Há processos contra Omar al-Bashir na Corte Internacional de Justiça, mas Éden entende que não há condições, da Corte solucionar o conflito e coloca:

“A Corte Internacional de Justiça apenas julgou procedente o processo aberto pela África do Sul contra o Israel no que diz respeito ao genocídio palestino porque ocorreu uma articulação e grande campanha internacional. Eu não vejo condições para algo similar ocorrer no caso do Sudão”, explicou .

O especialista crê que há duas saídas para a resolução deste conflito no Sudão hoje. “A primeira é a retomada do protagonismo das forças populares, que anteriormente lutaram contra a ditadura de Omar al-Bashir. A segunda é um acordo entre as forças beligerantes do general al-Burhan e das RSFs. Infelizmente, nenhuma dessas duas saídas é visível no momento”, disse.

Mediação na ONU

Pra Éden, a ONU está em crise. De acordo com ele, parte das instituições da ONU estão em crise, seja por desinvestimento dos países, seja porque estão sob uma direção burocrata ou alinhada com os interesses dos Estados Unidos.

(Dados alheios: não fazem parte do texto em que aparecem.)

Organism: Rattus norvegicus
Source: Gene Ontology annotations
Aspect: cellular component
Evidence codes: IEA electronic annotation; ISO sequence orthology

Genes annotated directly (4):
- Efemp2 (EGF-like fibulin extracellular matrix protein 2): located in, IEA; ISO
- Eln (elastin): located in, ISO
- Fbln1 (fibulin 1): located in, ISO
- Fbln5 (fibulin 5): located in, ISO

Genes annotated directly: located in, IEA (11):
Adamtsl4, Col18a1, Emilin1, Emilin2, Fbln2, Loxl3, Loxl4, Ltbp3, Ltbp4, Tgfbi, Thsd4

Further genes annotated to more specific terms (14):
- Col16a1 (collagen type XVI alpha 1 chain)
- Col6a1 (collagen type VI alpha 1 chain)
- Emilin3 (elastin microfibril interfacer 3)
- Fbn1 (fibrillin 1)
- Fbn2 (fibrillin 2)
- Hspg2 (heparan sulfate proteoglycan 2)
- Lama1 (laminin subunit alpha 1)
- Ltbp1 (latent transforming growth factor beta binding protein 1)
- Mfap1a (microfibrillar-associated protein 1A)
- Mfap2 (microfibril associated protein 2)
- Mfap4 (microfibril associated protein 4)
- Mfap5 (microfibril associated protein 5)
- Mmrn1 (multimerin 1)
- Ttc27 (tetratricopeptide repeat domain 27)

GO term: elastic fiber
An supramolecular fiber that consists of an insoluble core of polymerized tropoelastin monomers and a surrounding mantle of microfibrils. Elastic fibers provide elasticity and recoiling to tissues and organs, and maintain structural integrity against mechanical strain.
Identifier: GO:0071953
Synonyms: elastic fibre; elastin fiber
Parent terms: is a supramolecular fiber; part of non-collagenous component of interstitial matrix
Child terms with annotated genes: microfibril (14); EMILIN complex (3); multimerin complex (1)
# perinatal

Organism: Homo sapiens
Source: Harmonizome dataset GeneRIF Biological Term Annotations
Set type: biological term
Association: gene-biological term associations from literature-supported statements describing functions of genes
Measurement: association by literature curation

Genes (64):
- AARS1 (alanyl-tRNA synthetase 1)
- ACE (angiotensin I converting enzyme)
- ADAM10 (ADAM metallopeptidase domain 10)
- ADAM15 (ADAM metallopeptidase domain 15)
- ADORA3 (adenosine A3 receptor)
- AGA (aspartylglucosaminidase)
- ALB (albumin)
- ALPL (alkaline phosphatase, biomineralization associated)
- APOE (apolipoprotein E)
- AQP2 (aquaporin 2)
- CCR5 (C-C motif chemokine receptor 5)
- CSPP1 (centrosome and spindle pole associated protein 1)
- CXCL12 (C-X-C motif chemokine ligand 12)
- CXCL8 (C-X-C motif chemokine ligand 8)
- DIO3 (iodothyronine deiodinase 3)
- EGF (epidermal growth factor)
- ENO2 (enolase 2)
- EPO (erythropoietin)
- ESR1 (estrogen receptor 1)
- F5 (coagulation factor V)
- FCN2 (ficolin 2)
- GSTM1 (glutathione S-transferase mu 1)
- GSTT1 (glutathione S-transferase theta 1)
- HGF (hepatocyte growth factor)
- IGF1 (insulin like growth factor 1)
- IL18 (interleukin 18)
- IL2 (interleukin 2)
- IL6 (interleukin 6)
- ITLN1 (intelectin 1)
- KITLG (KIT ligand)
- KRT1 (keratin 1)
- LCN2 (lipocalin 2)
- LEP (leptin)
- MBL2 (mannose binding lectin 2)
- MET (MET proto-oncogene, receptor tyrosine kinase)
- MIR221 (microRNA 221)
- MIR222 (microRNA 222)
- MIR584 (microRNA 584)
- MMP9 (matrix metallopeptidase 9)
- MYCN (MYCN proto-oncogene, bHLH transcription factor)
- NDN (necdin, MAGE family member)
- NFIA (nuclear factor I A)
- NKX2-5 (NK2 homeobox 5)
- NOS3 (nitric oxide synthase 3)
- NPPB (natriuretic peptide B)
- NRDC (nardilysin convertase)
- OPA1 (OPA1 mitochondrial dynamin like GTPase)
- PKHD1 (PKHD1 ciliary IPT domain containing fibrocystin/polyductin)
- PRNP (prion protein (Kanno blood group))
- PTPN22 (protein tyrosine phosphatase non-receptor type 22)
- RAI1 (retinoic acid induced 1)
- S100B (S100 calcium binding protein B)
- SCD (stearoyl-CoA desaturase)
- SCN5A (sodium voltage-gated channel alpha subunit 5)
- SLC1A2 (solute carrier family 1 member 2)
- SLC6A4 (solute carrier family 6 member 4)
- SPINK5 (serine peptidase inhibitor Kazal type 5)
- TAPT1 (transmembrane anterior posterior transformation 1)
- TGFB1 (transforming growth factor beta 1)
- TIMP1 (TIMP metallopeptidase inhibitor 1)
- TNF (tumor necrosis factor)
- TRPV4 (transient receptor potential cation channel subfamily V member 4)
- VEGFA (vascular endothelial growth factor A)
- VEGFC (vascular endothelial growth factor C)
Organism: Homo sapiens
Source: MSigDB 2026.2.Hs, GO biological process

Members (11):
- MEF2C (myocyte enhancer factor 2C)
- CTNNB1 (catenin beta 1)
- LHX1 (LIM homeobox 1)
- CD24 (CD24 molecule)
- LIF (LIF interleukin 6 family cytokine)
- MTSS1 (MTSS I-BAR domain containing 1)
- STAT1 (signal transducer and activator of transcription 1)
- OSR1 (odd-skipped related transcription factor 1)
- PAX2 (paired box 2)
- PROM1 (prominin 1)
- GATA3 (GATA binding protein 3)

Gene set: GOBP_NEPHRON_TUBULE_EPITHELIAL_CELL_DIFFERENTIATION
nephron tubule epithelial cell differentiation
Exact source: GO:0072160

Ele ressalta que por não existir um país africano em posição de poder efetivo na instituição, não há quem possa ter condições ou interesse direto em pautar esse tema. “E isso ocorre porque essa instituição, criada no auge do poder colonial da Europa e dos Estados Unidos sobre a África e a Ásia, reflete uma distribuição de poder arcaica para abordar os problemas internacionais”, analisa.

“Todas as tentativas de reforma da ONU tem sido barradas pelos Estados Unidos há décadas. O máximo de poder que os estadunidenses desejam oferecer para os africanos na ONU, é que eles sintam-se representados pela representante de Washington no Conselho de Segurança, Linda Thomas-Greenfield”, colocou.